▶ _Exercise aim_: In the listing below, find the line that contains "AGORA2 Lactobacillus saerimneri" and the line that contains "Holocarboxylase (biotin covalent". Quote both and every line between them, exactly, and nothing more.

▶ _Data for analysis_:

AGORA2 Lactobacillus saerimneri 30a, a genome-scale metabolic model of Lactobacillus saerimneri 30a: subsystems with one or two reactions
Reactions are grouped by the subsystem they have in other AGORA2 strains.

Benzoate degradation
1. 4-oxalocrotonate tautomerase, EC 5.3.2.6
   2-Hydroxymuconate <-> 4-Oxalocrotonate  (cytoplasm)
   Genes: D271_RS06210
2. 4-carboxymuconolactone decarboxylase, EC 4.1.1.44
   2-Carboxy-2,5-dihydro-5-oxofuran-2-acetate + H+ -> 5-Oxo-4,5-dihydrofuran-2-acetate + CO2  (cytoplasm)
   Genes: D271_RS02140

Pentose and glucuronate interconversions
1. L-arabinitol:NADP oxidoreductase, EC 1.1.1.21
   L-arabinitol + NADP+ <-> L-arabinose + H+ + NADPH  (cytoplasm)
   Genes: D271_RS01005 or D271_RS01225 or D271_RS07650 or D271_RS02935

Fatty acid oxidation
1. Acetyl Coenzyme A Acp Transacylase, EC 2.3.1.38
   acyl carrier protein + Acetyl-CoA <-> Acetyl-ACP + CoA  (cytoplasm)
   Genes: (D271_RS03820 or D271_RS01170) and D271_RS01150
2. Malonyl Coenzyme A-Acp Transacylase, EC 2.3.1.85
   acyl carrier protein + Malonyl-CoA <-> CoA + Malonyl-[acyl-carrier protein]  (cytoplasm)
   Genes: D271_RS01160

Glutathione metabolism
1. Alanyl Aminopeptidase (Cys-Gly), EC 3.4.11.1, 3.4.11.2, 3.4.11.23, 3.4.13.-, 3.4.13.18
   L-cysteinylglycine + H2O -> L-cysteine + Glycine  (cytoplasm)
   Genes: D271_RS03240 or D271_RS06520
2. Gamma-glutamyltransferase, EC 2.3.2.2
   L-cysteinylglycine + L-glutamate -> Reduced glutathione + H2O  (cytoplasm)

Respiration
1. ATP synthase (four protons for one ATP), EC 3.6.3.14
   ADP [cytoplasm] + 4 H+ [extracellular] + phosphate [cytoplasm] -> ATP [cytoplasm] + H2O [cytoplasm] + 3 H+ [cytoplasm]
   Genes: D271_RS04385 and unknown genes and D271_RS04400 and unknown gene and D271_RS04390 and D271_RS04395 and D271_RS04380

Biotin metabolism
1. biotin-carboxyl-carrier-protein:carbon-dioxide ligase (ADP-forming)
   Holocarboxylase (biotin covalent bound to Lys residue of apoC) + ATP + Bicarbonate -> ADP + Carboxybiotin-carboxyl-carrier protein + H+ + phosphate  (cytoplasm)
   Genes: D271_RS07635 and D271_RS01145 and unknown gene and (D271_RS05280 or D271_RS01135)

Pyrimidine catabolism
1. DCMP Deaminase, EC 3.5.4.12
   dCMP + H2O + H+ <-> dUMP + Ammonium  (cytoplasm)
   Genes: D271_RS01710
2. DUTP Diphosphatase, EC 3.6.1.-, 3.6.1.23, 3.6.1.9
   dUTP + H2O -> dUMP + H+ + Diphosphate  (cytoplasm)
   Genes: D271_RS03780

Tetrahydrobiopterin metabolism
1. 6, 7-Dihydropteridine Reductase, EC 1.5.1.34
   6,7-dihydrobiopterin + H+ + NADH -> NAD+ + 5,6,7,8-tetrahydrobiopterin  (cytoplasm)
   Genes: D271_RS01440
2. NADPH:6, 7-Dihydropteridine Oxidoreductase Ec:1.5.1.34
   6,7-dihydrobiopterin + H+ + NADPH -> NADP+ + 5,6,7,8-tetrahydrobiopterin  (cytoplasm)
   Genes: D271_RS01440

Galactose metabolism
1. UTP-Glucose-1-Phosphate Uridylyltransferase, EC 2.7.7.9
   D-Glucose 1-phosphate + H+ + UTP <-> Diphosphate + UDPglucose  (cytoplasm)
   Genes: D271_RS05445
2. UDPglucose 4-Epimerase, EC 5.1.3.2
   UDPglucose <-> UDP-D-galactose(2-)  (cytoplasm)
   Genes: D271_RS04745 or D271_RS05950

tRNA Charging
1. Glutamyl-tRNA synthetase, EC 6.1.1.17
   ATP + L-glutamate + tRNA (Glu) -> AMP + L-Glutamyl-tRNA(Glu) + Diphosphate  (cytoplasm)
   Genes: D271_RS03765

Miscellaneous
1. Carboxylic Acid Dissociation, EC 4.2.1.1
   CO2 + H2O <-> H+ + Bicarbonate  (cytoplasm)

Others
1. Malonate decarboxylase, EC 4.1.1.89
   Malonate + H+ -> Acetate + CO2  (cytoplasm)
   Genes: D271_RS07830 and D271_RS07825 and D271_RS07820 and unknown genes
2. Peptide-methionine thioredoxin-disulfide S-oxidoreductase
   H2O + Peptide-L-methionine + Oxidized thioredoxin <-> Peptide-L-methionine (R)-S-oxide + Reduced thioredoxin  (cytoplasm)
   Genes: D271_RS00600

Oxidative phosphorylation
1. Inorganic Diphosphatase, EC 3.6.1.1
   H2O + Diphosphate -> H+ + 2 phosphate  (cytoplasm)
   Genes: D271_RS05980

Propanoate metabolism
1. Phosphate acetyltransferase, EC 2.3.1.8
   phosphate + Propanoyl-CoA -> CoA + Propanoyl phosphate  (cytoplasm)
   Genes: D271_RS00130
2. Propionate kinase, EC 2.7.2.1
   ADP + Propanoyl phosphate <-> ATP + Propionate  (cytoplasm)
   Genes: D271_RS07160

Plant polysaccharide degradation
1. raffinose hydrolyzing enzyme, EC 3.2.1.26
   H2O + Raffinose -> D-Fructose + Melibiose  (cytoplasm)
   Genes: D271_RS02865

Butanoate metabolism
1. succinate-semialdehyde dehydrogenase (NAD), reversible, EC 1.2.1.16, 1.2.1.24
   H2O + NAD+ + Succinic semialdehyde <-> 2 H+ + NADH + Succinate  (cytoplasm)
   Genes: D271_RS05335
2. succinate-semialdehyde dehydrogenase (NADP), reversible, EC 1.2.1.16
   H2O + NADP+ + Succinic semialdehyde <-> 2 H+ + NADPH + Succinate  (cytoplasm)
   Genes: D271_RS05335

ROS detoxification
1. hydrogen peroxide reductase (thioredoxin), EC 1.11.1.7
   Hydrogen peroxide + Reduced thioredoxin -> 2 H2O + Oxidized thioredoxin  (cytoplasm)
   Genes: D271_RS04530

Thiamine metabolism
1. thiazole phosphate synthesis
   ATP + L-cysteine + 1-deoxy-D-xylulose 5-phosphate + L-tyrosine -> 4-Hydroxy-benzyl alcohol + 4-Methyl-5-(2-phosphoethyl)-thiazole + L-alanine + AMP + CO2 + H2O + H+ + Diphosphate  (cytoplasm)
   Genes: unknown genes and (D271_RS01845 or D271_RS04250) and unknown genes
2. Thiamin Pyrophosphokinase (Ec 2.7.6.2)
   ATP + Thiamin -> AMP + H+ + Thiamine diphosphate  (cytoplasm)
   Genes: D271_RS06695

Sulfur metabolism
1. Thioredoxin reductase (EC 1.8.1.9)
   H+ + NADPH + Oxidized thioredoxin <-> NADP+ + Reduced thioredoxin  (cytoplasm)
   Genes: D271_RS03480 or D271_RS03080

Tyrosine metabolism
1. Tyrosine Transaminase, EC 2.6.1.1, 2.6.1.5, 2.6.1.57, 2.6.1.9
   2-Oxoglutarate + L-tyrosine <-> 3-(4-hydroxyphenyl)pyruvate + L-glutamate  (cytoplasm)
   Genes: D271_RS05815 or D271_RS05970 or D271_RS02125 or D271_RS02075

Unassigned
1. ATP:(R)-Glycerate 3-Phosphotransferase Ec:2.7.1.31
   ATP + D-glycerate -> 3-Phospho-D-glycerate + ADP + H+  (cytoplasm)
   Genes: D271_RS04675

...

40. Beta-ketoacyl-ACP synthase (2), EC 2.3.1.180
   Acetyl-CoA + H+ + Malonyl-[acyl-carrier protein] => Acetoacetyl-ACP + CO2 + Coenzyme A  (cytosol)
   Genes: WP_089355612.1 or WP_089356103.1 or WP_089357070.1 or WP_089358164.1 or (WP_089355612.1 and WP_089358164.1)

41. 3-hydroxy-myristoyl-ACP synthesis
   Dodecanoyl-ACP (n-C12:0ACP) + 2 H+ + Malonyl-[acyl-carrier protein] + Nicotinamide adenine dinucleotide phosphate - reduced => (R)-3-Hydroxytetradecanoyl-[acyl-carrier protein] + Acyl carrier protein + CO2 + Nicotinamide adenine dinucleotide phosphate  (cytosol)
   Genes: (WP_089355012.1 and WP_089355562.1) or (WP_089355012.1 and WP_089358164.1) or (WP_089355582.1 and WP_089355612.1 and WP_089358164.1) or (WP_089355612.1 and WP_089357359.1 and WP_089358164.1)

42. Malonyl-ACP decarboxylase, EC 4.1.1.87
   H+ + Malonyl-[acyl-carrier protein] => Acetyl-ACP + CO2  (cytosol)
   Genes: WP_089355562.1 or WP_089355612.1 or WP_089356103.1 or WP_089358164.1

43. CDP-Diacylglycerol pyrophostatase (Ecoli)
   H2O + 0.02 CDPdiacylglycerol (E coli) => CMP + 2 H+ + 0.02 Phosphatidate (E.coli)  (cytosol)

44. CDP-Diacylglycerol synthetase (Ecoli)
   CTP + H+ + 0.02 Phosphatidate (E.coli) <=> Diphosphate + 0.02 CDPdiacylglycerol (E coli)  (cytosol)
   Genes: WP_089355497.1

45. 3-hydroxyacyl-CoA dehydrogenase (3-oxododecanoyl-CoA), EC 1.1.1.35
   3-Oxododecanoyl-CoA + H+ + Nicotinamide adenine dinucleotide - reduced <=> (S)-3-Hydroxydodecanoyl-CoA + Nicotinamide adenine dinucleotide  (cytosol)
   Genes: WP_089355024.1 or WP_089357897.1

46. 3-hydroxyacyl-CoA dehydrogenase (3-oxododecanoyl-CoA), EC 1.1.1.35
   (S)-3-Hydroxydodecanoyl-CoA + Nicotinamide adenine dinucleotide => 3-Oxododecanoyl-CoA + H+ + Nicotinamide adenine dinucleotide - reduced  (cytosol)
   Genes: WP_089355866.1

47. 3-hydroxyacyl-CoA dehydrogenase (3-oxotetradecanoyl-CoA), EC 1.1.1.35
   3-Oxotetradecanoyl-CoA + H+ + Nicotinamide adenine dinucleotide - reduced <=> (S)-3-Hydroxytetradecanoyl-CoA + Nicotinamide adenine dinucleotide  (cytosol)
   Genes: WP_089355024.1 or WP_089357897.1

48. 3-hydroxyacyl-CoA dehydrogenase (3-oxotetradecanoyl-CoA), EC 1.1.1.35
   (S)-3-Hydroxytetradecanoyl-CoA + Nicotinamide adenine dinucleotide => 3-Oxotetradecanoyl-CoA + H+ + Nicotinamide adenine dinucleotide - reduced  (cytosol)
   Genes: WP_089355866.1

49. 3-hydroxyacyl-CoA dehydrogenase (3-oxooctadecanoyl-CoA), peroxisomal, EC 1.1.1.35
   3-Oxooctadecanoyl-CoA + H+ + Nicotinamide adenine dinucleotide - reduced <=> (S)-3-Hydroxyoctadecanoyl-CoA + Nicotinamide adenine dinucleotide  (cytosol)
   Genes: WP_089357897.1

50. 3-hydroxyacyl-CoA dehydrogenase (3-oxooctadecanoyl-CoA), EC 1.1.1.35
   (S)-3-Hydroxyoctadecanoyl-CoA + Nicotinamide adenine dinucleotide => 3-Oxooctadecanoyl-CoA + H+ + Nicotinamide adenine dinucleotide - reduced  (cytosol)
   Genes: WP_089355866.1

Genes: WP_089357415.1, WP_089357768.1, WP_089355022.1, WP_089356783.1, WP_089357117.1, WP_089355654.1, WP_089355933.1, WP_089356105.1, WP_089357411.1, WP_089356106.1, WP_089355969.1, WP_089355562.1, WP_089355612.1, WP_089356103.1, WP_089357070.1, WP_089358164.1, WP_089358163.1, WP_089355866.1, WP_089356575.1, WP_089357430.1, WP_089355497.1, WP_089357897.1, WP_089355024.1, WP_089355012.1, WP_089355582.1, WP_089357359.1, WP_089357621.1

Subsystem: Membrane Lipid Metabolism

---

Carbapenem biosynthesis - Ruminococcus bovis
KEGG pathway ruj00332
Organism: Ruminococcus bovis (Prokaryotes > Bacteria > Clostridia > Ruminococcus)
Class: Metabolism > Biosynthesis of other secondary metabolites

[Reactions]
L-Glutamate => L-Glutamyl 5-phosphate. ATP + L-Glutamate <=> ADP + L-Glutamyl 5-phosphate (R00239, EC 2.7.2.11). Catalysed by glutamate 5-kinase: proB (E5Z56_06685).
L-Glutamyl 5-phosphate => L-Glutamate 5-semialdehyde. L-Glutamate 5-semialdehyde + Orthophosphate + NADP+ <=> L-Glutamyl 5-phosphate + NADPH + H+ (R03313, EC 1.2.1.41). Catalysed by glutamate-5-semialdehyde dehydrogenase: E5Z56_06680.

▶ _Solution to the problem_:
AGORA2 Lactobacillus saerimneri 30a, a genome-scale metabolic model of Lactobacillus saerimneri 30a: subsystems with one or two reactions
Reactions are grouped by the subsystem they have in other AGORA2 strains.

Benzoate degradation
1. 4-oxalocrotonate tautomerase, EC 5.3.2.6
   2-Hydroxymuconate <-> 4-Oxalocrotonate  (cytoplasm)
   Genes: D271_RS06210
2. 4-carboxymuconolactone decarboxylase, EC 4.1.1.44
   2-Carboxy-2,5-dihydro-5-oxofuran-2-acetate + H+ -> 5-Oxo-4,5-dihydrofuran-2-acetate + CO2  (cytoplasm)
   Genes: D271_RS02140

Pentose and glucuronate interconversions
1. L-arabinitol:NADP oxidoreductase, EC 1.1.1.21
   L-arabinitol + NADP+ <-> L-arabinose + H+ + NADPH  (cytoplasm)
   Genes: D271_RS01005 or D271_RS01225 or D271_RS07650 or D271_RS02935

Fatty acid oxidation
1. Acetyl Coenzyme A Acp Transacylase, EC 2.3.1.38
   acyl carrier protein + Acetyl-CoA <-> Acetyl-ACP + CoA  (cytoplasm)
   Genes: (D271_RS03820 or D271_RS01170) and D271_RS01150
2. Malonyl Coenzyme A-Acp Transacylase, EC 2.3.1.85
   acyl carrier protein + Malonyl-CoA <-> CoA + Malonyl-[acyl-carrier protein]  (cytoplasm)
   Genes: D271_RS01160

Glutathione metabolism
1. Alanyl Aminopeptidase (Cys-Gly), EC 3.4.11.1, 3.4.11.2, 3.4.11.23, 3.4.13.-, 3.4.13.18
   L-cysteinylglycine + H2O -> L-cysteine + Glycine  (cytoplasm)
   Genes: D271_RS03240 or D271_RS06520
2. Gamma-glutamyltransferase, EC 2.3.2.2
   L-cysteinylglycine + L-glutamate -> Reduced glutathione + H2O  (cytoplasm)

Respiration
1. ATP synthase (four protons for one ATP), EC 3.6.3.14
   ADP [cytoplasm] + 4 H+ [extracellular] + phosphate [cytoplasm] -> ATP [cytoplasm] + H2O [cytoplasm] + 3 H+ [cytoplasm]
   Genes: D271_RS04385 and unknown genes and D271_RS04400 and unknown gene and D271_RS04390 and D271_RS04395 and D271_RS04380

Biotin metabolism
1. biotin-carboxyl-carrier-protein:carbon-dioxide ligase (ADP-forming)
   Holocarboxylase (biotin covalent bound to Lys residue of apoC) + ATP + Bicarbonate -> ADP + Carboxybiotin-carboxyl-carrier protein + H+ + phosphate  (cytoplasm)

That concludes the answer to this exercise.